Amid high interest in Filipino martial arts, Visayan martial arts practitioners formed the Doce Pares association in Cebu. In 1939, Cañete's elder brother Eulogio "Yoling" Cañete became president of Doce Pares. The organization became the longest-lasting martial arts organization in the Philippines, and was instrumental in popularizing the Filipino martial arts. Eulogio Cañete was president of Doce Pares until his death in 1988. Ciriaco Cañete served with the U.S. Army Forces Far East (USAFFE) during World War II; during the Japanese occupation, Ciriaco Cañete served as 2nd Lieutenant Combat Intelligence Officer, Cebu area (guerilla forces). In 1945, he was transferred to the 38th Military Police Company, where he served as Chief Instructor in Defense Tactics and trained the 38th & 39th MP companies stationed in Dumanjug, Cebu; after training was completed, Ciriaco Cañete was Military Police Detachment Commander and was stationed in Balamban and Tuburan, Cebu until his discharge in 1947. He studied at the University of Southern Philippines and taught martial arts in various Cebu schools.

In 1947 the Doce Pares club reorganized. Ciriaco "Cacoy" Cañete was senior single Olisi (stick) instructor, at the Doce Pares club. He also taught pangamot (empty hand versus weapons). The single stick is a training weapon used to represent a short sword, machete (bolo, pinute) or knife. During this time Cacoy Cañete revolutionized the use of the stick, incorporating traditional linear strikes (corto orihinal) with hooking strikes, butts, thrusts and developing a system of curving and circular strikes (corto kurbada); the strikes were used in conjunction with traps, locks, throws and disarms. Cañete began incorporating concepts of pangamot, ju jitsu and judo into his system as early as 1948; later incorporating aikido into his combat system. "Eskrido" or 'way of eskrima" was the name Cacoy Cañete gave to this revolutionary system of single stick combat.

By 1952, Cacoy Cañete was the chief instructor in single olisi, pangamut (empty hand techniques) and eskrido; his brother Filemon remained the senior instructor in espada y daga or olisi y daga.

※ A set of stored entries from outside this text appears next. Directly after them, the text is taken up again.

Up-regulated or higher (868):
FAM120A, CIB1, TYMS, CSTB, POLR3B, HEXIM1, ABCC5, PEBP1, MLLT6, FOXP4, ADAR, GSPT1, GRIPAP1, TSR1, SSRP1, GAL3ST4, ATRN, DOCK5, IP6K1, APLP2, CDK2AP1, GSE1, SNRPD2, ANKRD11, HNRNPA3,
POLR1D, SFTPA2, YARS1, PXDN, DNTTIP1, WASHC2C, PSME4, EIF4G1, DCAF1, YWHAB, SLC23A1, UTP4, ATP6V0A1, ZNF706, ENTREP3, IQSEC1, PRPF38A, TRIB2, PLXNA3, NLN, POLR1A, MBTPS1, DUSP6, NCOA5, RPS16,
DHX33, RNF10, PDE4DIP, PRCC, ATN1, HNRNPU, SNRNP200, JPT2, EIF2AK1, UPF3B, CBX6, ATP5MC1, RNF44, SEC16A, RNASE12, POLR3A, ABCF1, CIZ1, ZC3H4, LMTK2, IGSF9B, SPTAN1, TBC1D13, EIF4H, DTNBP1,
ECHS1, RNASE1, MKI67, CYB561D1, ITGA6, SLC39A7, GIGYF1, URB2, FBRS, TEX261, DDX17, SSU72, ZC3H13, SEM1, CELSR2, PTPRA, PARP14, ITGB1BP1, U2AF1, SYNGAP1, MAVS, TRIM25, ZNF598, RAPGEF1, ARHGAP17,
COPS6, DOCK9, CCNL2, EIF2B4, DDIT4, ICE1, DAXX, LARS2, PLSCR3, NCOR2, NFYA, RNF24, ENTR1, SETD1B, TERF2, SYPL1, NAA60, POLR1B, PPAN-P2RY11, NBDY, SMCR8, BCL7B, ARHGEF1, SRCAP, ADNP,
LRP12, WIPF1, PSMC5, PLAGL2, GATD3, GPATCH8, PRRC2A, NRARP, PFKFB2, SRP68, MCCC2, TRRAP, SCAF4, HMG20A, RPLP1, OAT, SUPT16H, RBM19, CD8A, SEC23IP, GOLM1, SCAMP3, GOLGA8A, PTPN23, RNASEH1,
CUL1, TNKS2, RFT1, ESPL1, MAP1S, LPCAT1, NRBP1, HIF1AN, TARDBP, MSL3, FKBP1A, SRRM1, TFCP2, MAT2A, ILF3, SF3B4, BICRA, TTLL4, FOXK1, NBPF1, YJEFN3, CD44, ABCF2-H2BK1, ARID1B, EIF3B,
B4GALT1, AP3M1, PSMD12, CDK11B, NXF1, POLE, GPR107, PARK7, QSOX1, SUPT6H, PPP1R10, DCTD, ACIN1, ATXN2L, USB1, FBXO41, BUD23, RAB7A, RAB43, STIP1, UQCRC2, YTHDF1, RANGRF, EYA3, PABPC4,
GRWD1, PMEPA1, NSUN2, NUP214, CDK12, STRN, SH3BGRL3, DMAP1, HS3ST3B1, ORAI2, GTF2I, TCEAL4, CERT1, MRTFB, KHDRBS1, HSPA5, SRSF8, ARMH3, TMEM214, HNRNPH1, POFUT1, MED25, TRMT6, LYPLA2, AGPAT3,
TTC31, FAM219B, CEP104, SF3A3, PFDN2, SIN3A, TRIM44, UBE2G2, TMC8, PILRB, MAGED1, CDK5RAP3, NT5C2, PTBP1, KAT2A, SPCS2, ZNF592, POM121C, TAMALIN, AGO1, EDC3, UBTF, DDX42, RPIA, MAP2K7,
KCTD9, APEX1, TBC1D22A, MAP2K3, SETD2, UFD1, TXN2, RAVER1, NFKB1, ACD, ALDH18A1, ERAL1, ARHGAP35, CHERP, PRKCSH, WDR46, TTC24, TCF7, PRDM2, NOM1, FUS, BCL9, DDX27, CAPZB, NME1,
TRANK1, ANP32B, CTDNEP1, MYH10, CTC1, PRKCH, SBK1, ASXL2, SPATA13, ADARB1, ATP11A, KDM6B, TAF15, ACOD1, RTN4, NUS1, PARP4, SRSF5, TRMU, DCTN1, NKTR, SF3B3, JTB, ISG20L2, XPO7,
SLC29A1, COPS7B, TNRC6A, CASC3, BDH1, SUGP2, SH3BP5, CUL4A, PPT1, BRD4, MAGOHB, TOMM6, WDR82, MYT1, WDR27, PNMA1, LUZP1, SEC61A1, PDRG1, FNBP1L, METAP1D, DYNLL2, PRAG1, CORO1C, C20orf96,
MARCKSL1, RBM17, MBD4, PAK4, GGT7, IFRD2, ANXA1, ZSWIM8, USP49, EZH2, ABLIM1, KMT2B, PLEKHB2, UCP2, CHMP4B, RBM15, SMC1A, ATP5F1B, UPF1, TAGLN2, MAP4K4, HIPK2, HNRNPD, SF1, HIVEP3,
BAZ2A, BRD2, MCM3AP, MTHFD1, MDC1, CASP2, KIAA1671, CHD7, CCDC47, PPP1R21, ARF6, HNRNPUL2, DNAJC5, NCBP3, PRPF19, TRA2A, CNOT3, NCOA6, MAP4, UBQLN4, COPA, LRRC59, SART3, RUNX3, GOLT1A,
SEC63, SMG1, YWHAE, LAPTM4A, CCDC92, SON, CEP250, UBP1, SAFB2, PSMB2, PSME3, MTCL2, KLHL29, GPHN, PUM2, SH3PXD2A, TOB2, ZNHIT6, RNPS1, MLXIP, MTG2, NOP14, AFF1, ZFP36L2, AHSA1,
IVD, TAF4, IDS, NSFL1C, AHCYL2, HGSNAT, CROCC, SNX1, CCT3, SAFB, PHF8, BICD1, PDCD11, MACF1, FANCA, CDC25B, GAR1, RNF213, FMNL1, YWHAG, SRSF2, ANP32A, DDX56, FTSJ3, EMD,
LMLN, PABPN1, PABPC1, TSLIG3A, ASPNAT, STXBP2, SEPTIN11, TACC3, PML, KIF3B, SUFU, PITPNM2, WNK1, CREG1, PSMD1, BLTP2, HNRNPM, MYBBP1A, ETV6, EIF3J, CCAR1, AKAP1, HSPBP1, CLCN6, GPATCH4,
USP14, MAP1LC3B, USP7, DDI2, ZNF783, AIDA, MEX3A, PRR14, HNRNPH3, IMMT, SLCO3A1, MARF1, MRPS25, CTNNBL1, PRPF38B, DNAJC11, POGZ, RANBP10, CCDC124, CPOX, KIAA1549, SLC6A4, NOP56, DROSHA, DYNC1LI2,
CDC16, SMARCE1, MTHFD1L, NEK9, FBRSL1, PRDX1, SMG7, MRPL40, KPNB1, TCOF1, DDX5, PHACTR4, ARL4C, TMEM131, MSN, ADCY8, EP300, RPRD1B, TRAPPC1, UROS, DDX1, ZC3HC1, ILRUN, ATP6V0C, NOLC1,
BCL2L11, SNRPA1, UBQLN2, RNF145, SEC24C, LARP4B, MED14, NUP160, POM121, TRIM26, COX5A, YBX3, HCLS1, PELP1, NHP2, PRR3, TCHP, PRKDC, OTUD4, SETD5, SRSF4, IFI16, MYD88, TSPYL4, NUDC,
WDR4, PAXIP1, TENT5C, FBXL18, SARM1, TIMM44, DCTN5, FYCO1, GPR157, KHSRP, XPO5, WIZ, UBE2I, TGOLN2, BRD3, HIPK1, PLAGL1, PROSER1, ZBED3, MRPS5, SLC25A21, MKKS, EWSR1, TIMCC, WRAP73,
KDM2A, TIMELESS, TELO2, HNRNPK, MBD6, VAPB, CEL, WNK2, TMEM164, UBE4B, MMP15, PHGDH, TRAM2, IGF1R, CCDC6, PRR12, EIF3A, ZZEF1, SNRNP70, YWHAQ, TTI1, PABPC1L, TGFB1, VARS1, ADGRL1,
R3HDM1, TBL1X, AHCYL1, LRSAM1, TET3, GLYR1, SIPA1L1, RNF216, HERC2, CKAP4, RAB10, STAU1, AKT1S1, SEC14L3, ST3GAL6, AHDC1, SF3A1, WARS1, MRPS6, CDK4, GATAD2B, PRKCA, UQCC1, WBP11, EIF4EBP2,
SMARCC2, MORC2, RRS1, FOXO3, SUN1, TOX2, USP39, MYO1B, ITSN2, HMCES, ANGEL1, NPRL3, SVIL, ZFAND3, PCNT, ARHGAP30, UBN2, ATP1A4, WASHC2A, TSC22D3, EXTL3, DLGAP4, PRMT5, DIAPH1, PSMB9,
PATL1, DNAJA3, RUNX1, DNAJA1, ABL1, ANAPC5, HNRNPAB, PSMD11, ALDH3A2, PPP3R1, DENND1C, BMP4, TWNK, PITRM1, RUNX2, WASF1, ADI1, GNA12, SSH1, MIDN, KMT2D, RRM2, UMPS, NFATC2IP, CSTF2,
SLC7A1, SDHC, ANTXR1, CUEDC2, ARHGAP33, PDPR, TTPAL, RRP1B, ARF3, ANXA7, TRIM56, TAF1, DST, GART, SRRM2, PRRC2C, MRTO4, DLG5, BMS1, MAML1, SH2B1, PDAP1, CAMK1D, CTPS1, SNAP29,
DKC1, MRPL15, CSNK1D, DNAJB6, SRSF6, TMEM201, CBFA2T3, COASY, HMGB3, MLLT1, FBXW2, DAZAP1, EIF4G3, EIF3C, LRRFIP1, CDK11A, MFN2, ATAT1, NPAS2, GABARAP, DNMT1, USP36, PCBP1, B4GALT5, CCDC86,
WASF2, MPHOSPH8, ERC1, SMAD3, GJD3, BMF, CTR9, MRPL12, TMX4, PARP1, SRP14, ZNF507, CCNK, CAMKK2, PIK3CB, SYNRG, VPS39, VTA1, CNDP2, TATDN2, INTS14, ATP2A2, ZMIZ2, FAM217B, LAMTOR5,
LENG8, BANF1, MEN1, SURF6, GMDS, PODXL, MIURF, OGT, CREB3L2, GMIP, INF2, JRK, FKBP5, PCIF1, ZNF664, PNN, BRPF3, CAMTA2, MRNIP, NBPF8, METTL16, PABIR2, GET3, RAB11FIP4, MARCHF5,
DCLK3, RALGAPB, MAP3K5, RIPOR2, TMEM268, ZSWIM4, RBFOX2, GON4L, RAD54L, ANAPC2, MAPRE1, ULK1, MNT, ITPA, CIRBP, MLKL, YLPM1, DHX9, FAM229A, EP400, LARP1, PBX2, PIP4K2B, KAT6B, ELAVL1,
PPTC7, GPD1L, PANK1, WDR48, ANKFY1, SEC14L1, TOP1, CCAR2, ANKRD13B, HSPA8, CREBBP, TNK2, ZC3H18, PSMC1, SRRT, GNL3L, MON1B, IL7R, ANXA4, MCM6, SPRY4, GOLGA8B, MRFAP1, SETD1A, SKI,
NELFCD, ALDH5A1, ZWINT, DDX3X, BTG1, ZNF318, TOR3A, NAT10, ANKRD52, HUWE1, RPRD2, ATXN1L, E2F3, AREL1, DVL3, AP2B1, TNPO3, RTF2, HSP90AB1, KDSR, AKAP17A, TP53BP1, YKT6, NSD1, SELENOI,
ALG3, PSMB5, UBXN7, ATIC, SOS1, MTA3, CHAMP1, FARSB, SUPV3L1, CELF2, RERE, HMGN2, SMARCD1, DNPEP, MDN1, UBR4, RBM25, NASP, UBE3C, AKIRIN2, SPRED2, MAPKAPK2, TBC1D20, TIRAP, EIF1,
PRRC2B, TAF3, ZCCHC3, PSMF1, USP25, FCF1, ATF7, STX16, TAF1C, GOT2, PMPCA, TRAP1, PITPNB, HNRNPA1, SMAP2, GNPNAT1, PITPNA, SMARCC1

Cacoy Cañete was instrumental in popularizing eskrima in the Philippines. During the 1970s, he met with other members of the Cebu Eskrima Society and spearheaded the movement to create a unified regional and national tournaments with sport rules, to popularize art of eskrima. Up until this time, eskrima matches had been fought with no rules and no protective gear; eskrima skills were to protect oneself from multiple armed attackers.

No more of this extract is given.